"""

Organism: Zea mays
Source: MapMan bin assignment (PLAZA 5.0)

Genes assigned to this bin (3):
- LOC100281989 (60S ribosomal protein L35a-like)
- LOC100193672 (60S ribosomal protein L35a-like)
- LOC100282547 (60S ribosomal protein L35Ae-like)

MapMan bin: Protein biosynthesis > ribosome biogenesis > large ribosomal subunit (LSU) > LSU proteome > component RPL35a
Identifier: 17.1.2.1.36
Parent terms: is a Protein biosynthesis > ribosome biogenesis > large ribosomal subunit (LSU) > LSU proteome
Organism: Klebsiella pneumoniae IS43. Proteins placed by automatic annotation (unreviewed entries).

Sub-pathway: D-fructose 6-phosphate from N-acetylneuraminate
Step 3 of 5: N-acylglucosamine-6-phosphate 2-epimerase (EC 5.1.3.9). Genes: nanE (W1DN98)
  an N-acyl-D-glucosamine 6-phosphate = an N-acyl-D-mannosamine 6-phosphate [RHEA:23932]
Step 5 of 5: glucosamine-6-phosphate deaminase (EC 3.5.99.6). Genes: nagB (W1DX06)
  alpha-D-glucosamine 6-phosphate + H2O = beta-D-fructose 6-phosphate + NH4(+) [RHEA:12172]

Pathway: N-acetylneuraminate degradation (amino-sugar metabolism) in Klebsiella pneumoniae IS43.
N-acetylneuraminate degradation in Bombilactobacillus mellis

Class: Amino-sugar metabolism. Proteins placed by automatic annotation (unreviewed entries).

Sub-pathway: D-fructose 6-phosphate from N-acetylneuraminate
Step 5 of 5: glucosamine-6-phosphate deaminase (EC 3.5.99.6). Genes: nagB (JG29_15770, A0A0F4KSN2)
  alpha-D-glucosamine 6-phosphate + H2O = beta-D-fructose 6-phosphate + NH4(+) [RHEA:12172]
N-acetylneuraminate degradation in Allocoprococcus comes

Class: Amino-sugar metabolism. Proteins placed by automatic annotation (unreviewed entries).

Sub-pathway: D-fructose 6-phosphate from N-acetylneuraminate
Step 5 of 5: glucosamine-6-phosphate deaminase (EC 3.5.99.6). Genes: nagB (DWX03_05835, A0A173YDT5)
  alpha-D-glucosamine 6-phosphate + H2O = beta-D-fructose 6-phosphate + NH4(+) [RHEA:12172]
N-acetylneuraminate degradation in Mycetocola tolaasinivorans

Class: Amino-sugar metabolism. Proteins placed by automatic annotation (unreviewed entries).

Sub-pathway: D-fructose 6-phosphate from N-acetylneuraminate
Step 5 of 5: glucosamine-6-phosphate deaminase (EC 3.5.99.6). Genes: nagB (D9V32_08400, A0A3L7A5W4)
  alpha-D-glucosamine 6-phosphate + H2O = beta-D-fructose 6-phosphate + NH4(+) [RHEA:12172]
N-acetylneuraminate degradation in Streptococcus halitosis

Class: Amino-sugar metabolism. Proteins placed by automatic annotation (unreviewed entries).

Sub-pathway: D-fructose 6-phosphate from N-acetylneuraminate
Step 3 of 5: N-acylglucosamine-6-phosphate 2-epimerase (EC 5.1.3.9). Genes: nanE (DB729_004120, A0A426FXT9)
  an N-acyl-D-glucosamine 6-phosphate = an N-acyl-D-mannosamine 6-phosphate [RHEA:23932]
Step 5 of 5: glucosamine-6-phosphate deaminase (EC 3.5.99.6). Genes: nagB (DB729_007990, A0A426FVD7)
  alpha-D-glucosamine 6-phosphate + H2O = beta-D-fructose 6-phosphate + NH4(+) [RHEA:12172]
MapMan bin: Amino acid metabolism > amino acid degradation > arginine > urease
Species: Cucumis sativus
Database: MapMan bin assignment (MapMan store resource 536)
Identifier: 4.6.1.2
Parent terms: is a Amino acid metabolism > amino acid degradation > arginine

Genes assigned to this bin (1):
- csav3_5g030450
# Carbohydrate digestion and absorption - Orcinus orca (killer whale)
KEGG pathway oor04973
Organism: Orcinus orca (killer whale) (Eukaryotes > Animals > Mammals > Artiodactyla)
Class: Organismal Systems > Digestive system

Interactions and regulation (reference wiring, genes placed by orthology):
  D-Fructose activates PIK3R3 group (PIK3R3, PIK3R2, PIK3R1, PIK3CA, PIK3CD, PIK3CB).
  PIK3R3 group activates Phosphatidylinositol-3,4,5-trisphosphate.
  Phosphatidylinositol-3,4,5-trisphosphate activates AKT2/AKT1/AKT3.
  AKT2/AKT1/AKT3 indirectly activates SLC2A5.
  The complex of TAS1R2 + TAS1R3 activates GNAT3.
  GNAT3 activates PLCB1 group (PLCB1, PLCB4, PLCB3, PLCB2).
  PLCB1 group activates Diacylglycerol.
  Diacylglycerol activates PRKCB.
  PRKCB indirectly activates SLC2A2.

Genes:
  HK1 (101271458): hexokinase-1 isoform X1 [K00844; EC 2.7.1.1]
  HKDC1 (101271708): hexokinase HKDC1 isoform X2 [K00844; EC 2.7.1.1]
  HK2 (101278255): hexokinase-2 isoform X1 [K00844; EC 2.7.1.1]
  HK3 (101281461): hexokinase-3 [K00844; EC 2.7.1.1]
  PIK3CA (101278075): phosphatidylinositol 4,5-bisphosphate 3-kinase catalytic subunit alpha isoform [K00922; EC 2.7.1.153]
  PIK3CD (101278974): phosphatidylinositol 4,5-bisphosphate 3-kinase catalytic subunit delta isoform isoform X2 [K00922; EC 2.7.1.153]
  PIK3CB (101283011): phosphatidylinositol 4,5-bisphosphate 3-kinase catalytic subunit beta isoform isoform X1 [K00922; EC 2.7.1.153]
  G6PC3 (101281224): glucose-6-phosphatase 3 isoform X1 [K01084; EC 3.1.3.9]
  G6PC2 (101283146): glucose-6-phosphatase 2 isoform X1 [K01084; EC 3.1.3.9]
  G6PC1 (101288353): glucose-6-phosphatase catalytic subunit 1 [K01084; EC 3.1.3.9]
  101288524: pancreatic alpha-amylase isoform X5 [K01176; EC 3.2.1.1]
  SI (101284967): sucrase-isomaltase, intestinal [K01203; EC 3.2.1.48, 3.2.1.10]
  LCT (101270599): lactase/phlorizin hydrolase [K01229; EC 3.2.1.108, 3.2.1.62]
  ATP1A1 (101279507): sodium/potassium-transporting ATPase subunit alpha-1 [K01539; EC 7.2.2.13]
  ATP1A3 (101280223): sodium/potassium-transporting ATPase subunit alpha-3 isoform X2 [K01539; EC 7.2.2.13]
  ATP1A4 (101288540): LOW QUALITY PROTEIN: sodium/potassium-transporting ATPase subunit alpha-4 [K01539; EC 7.2.2.13]
  ATP1A2 (101288792): sodium/potassium-transporting ATPase subunit alpha-2 [K01539; EC 7.2.2.13]
  ATP1B3 (101277459): sodium/potassium-transporting ATPase subunit beta-3 [K01540]
  ATP1B1 (101286190): sodium/potassium-transporting ATPase subunit beta-1 [K01540]
  ATP1B2 (101286264): sodium/potassium-transporting ATPase subunit beta-2 [K01540]
  ATP1B4 (101286948): protein ATP1B4 isoform X2 [K01540]
  PIK3R3 (101277568): phosphatidylinositol 3-kinase regulatory subunit gamma isoform X1 [K02649]
  PIK3R2 (101281352): phosphatidylinositol 3-kinase regulatory subunit beta isoform X2 [K02649]
  PIK3R1 (101285437): phosphatidylinositol 3-kinase regulatory subunit alpha isoform X1 [K02649]
  AKT2 (101272095): RAC-beta serine/threonine-protein kinase isoform X1 [K04456; EC 2.7.11.1]
  AKT1 (101273316): RAC-alpha serine/threonine-protein kinase isoform X2 [K04456; EC 2.7.11.1]
  AKT3 (101288103): RAC-gamma serine/threonine-protein kinase isoform X2 [K04456; EC 2.7.11.1]
  TAS1R2 (101270385): LOW QUALITY PROTEIN: taste receptor type 1 member 2 [K04625]
  TAS1R3 (101277197): LOW QUALITY PROTEIN: taste receptor type 1 member 3 [K04626]
  CACNA1D (101276749): voltage-dependent L-type calcium channel subunit alpha-1D isoform X1 [K04851]
  PLCB1 (101270548): 1-phosphatidylinositol 4,5-bisphosphate phosphodiesterase beta-1 isoform X1 [K05858; EC 3.1.4.11]
  PLCB4 (101270961): 1-phosphatidylinositol 4,5-bisphosphate phosphodiesterase beta-4 isoform X1 [K05858; EC 3.1.4.11]
  PLCB3 (101274558): 1-phosphatidylinositol 4,5-bisphosphate phosphodiesterase beta-3 isoform X1 [K05858; EC 3.1.4.11]
  PLCB2 (101281417): 1-phosphatidylinositol 4,5-bisphosphate phosphodiesterase beta-2 isoform X9 [K05858; EC 3.1.4.11]
  SLC2A2 (101285939): solute carrier family 2, facilitated glucose transporter member 2 isoform X1 [K07593]
  SLC2A5 (101277761): MFS transporter, SP family, solute carrier family 2 (facilitated glucose/fructose transporter), member 5 [K08143]
  SLC37A4 (101273460): MFS transporter, OPA family, solute carrier family 37 (glycerol-6-phosphate transporter), member 4 [K08171]
  MGAM (101288403): maltase-glucoamylase isoform X1 [K12047; EC 3.2.1.20, 3.2.1.3]
  101270222: solute carrier family 5 (sodium/glucose cotransporter), member 1 [K14158]
  SLC5A1 (101289611): solute carrier family 5 (sodium/glucose cotransporter), member 1 [K14158]
  PRKCB (101277002): protein kinase C beta type isoform X1 [K19662; EC 2.7.11.13]
  GNAT3 (101271969): guanine nucleotide-binding protein G(t) subunit alpha 3 [K19729]
Organism: Solanum tuberosum
Source: MapMan bin assignment (Mercator4 v7, UniTato)

Genes assigned to this bin (1):
- Soltu.DM.09G006270

MapMan bin: 5 > 2 > 1 > 5 > 3
Identifier: 5.2.1.5.3
Parent terms: is a Lipid metabolism > glycerolipid metabolism > phosphatidate homeostasis > phosphatidate phosphatase activities
A KEGG organism pathway
Organism: Methyloceanibacter caenitepidi (Prokaryotes > Bacteria > Alphaproteobacteria > Methyloceanibacter)
Only part of this genome's gene assignments is listed here.

[Genes]
GL4_1574: phospho-N-acetylmuramoyl-pentapeptide-transferase [K01000; EC 2.7.8.13]
GL4_2173: alanine racemase [K01775; EC 5.1.1.1]
GL4_1580: D-alanine-D-alanine ligase [K01921; EC 6.3.2.4]
GL4_1573: UDP-N-acetylmuramoyl-tripeptide--D-alanyl-D-alanine ligase [K01929; EC 6.3.2.10]
GL4_1577: UDP-N-acetylglucosamine--N-acetylmuramyl-(pentapeptide) pyrophosphoryl-undecaprenol N-acetylglucosamine transferase [K02563; EC 2.4.1.227]
GL4_1677: zinc D-Ala-D-Ala dipeptidase [K08641; EC 3.4.13.22]

The pathway described above: Vancomycin resistance - Methyloceanibacter caenitepidi
KEGG pathway mcg01502
Class: Human Diseases > Drug resistance: antimicrobial

Vancomycin (VCM) is a glycopeptide antibiotic agent that inhibits the synthesis of peptidolgycan in the production of bacterial cell walls. It is active in most Gram-positive bacteria and acts by binding to the D-Ala-D-Ala C-terminus of pentapeptide, thus blocking the addition of subunits to the peptidoglycan backbone. The resistance to VCM was first described among enterococci in the late 1980s in Europe. Subsequently, vancomycin-resistant enteococci (VRE) have been observed in many countries. The genes encoding resistance are carried on plasmids that can tranfer themselves from cell to cell and on tranponsons that can jump from plamids to the chromosome. Up to now, at least six resistance operon types are characterized, namely VanA, VanB, VanC, VanD, VanE and VanG. The VanA and VanB operons are detected on plasmids or in the chromosome, whereas the rest are found in the chromosome. In addition, Streptomyces, which is non-pathogenic, non-glycopeptide-producing actinomycete, also shows high-level resistance to VCM. In Streptomyces, novel genes (vanK and vanJ) are characterized with no counterparts found in the resistance clusters of pathogenic bacteria. The expression of vancomycin resistance pathway is induced by the VanS-VanR two component system, and D-Ala-D-Lac or D-Ala-D-Ser dipsipeptides are formed in place of D-Ala-D-Ala dipeptide. Thus, VCM cannot bind to pentadepsipeptide[D-Lac] or pentadepsipeptide[D-Ser]. The D-Ala-D-Lac variation shows high levels of resistance to VCM, especially in VanA type, wheras the D-Ala-D-Ser variation shows low levels of resistance. The modified pepidoglycan can interact with cross-linking enzymes (PBPs), thus cell wall is successfully formed.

"""

Work instructions:
Search the entries for the word "orca", then list each line that holds it.

Your solution:
# Carbohydrate digestion and absorption - Orcinus orca (killer whale)
Organism: Orcinus orca (killer whale) (Eukaryotes > Animals > Mammals > Artiodactyla)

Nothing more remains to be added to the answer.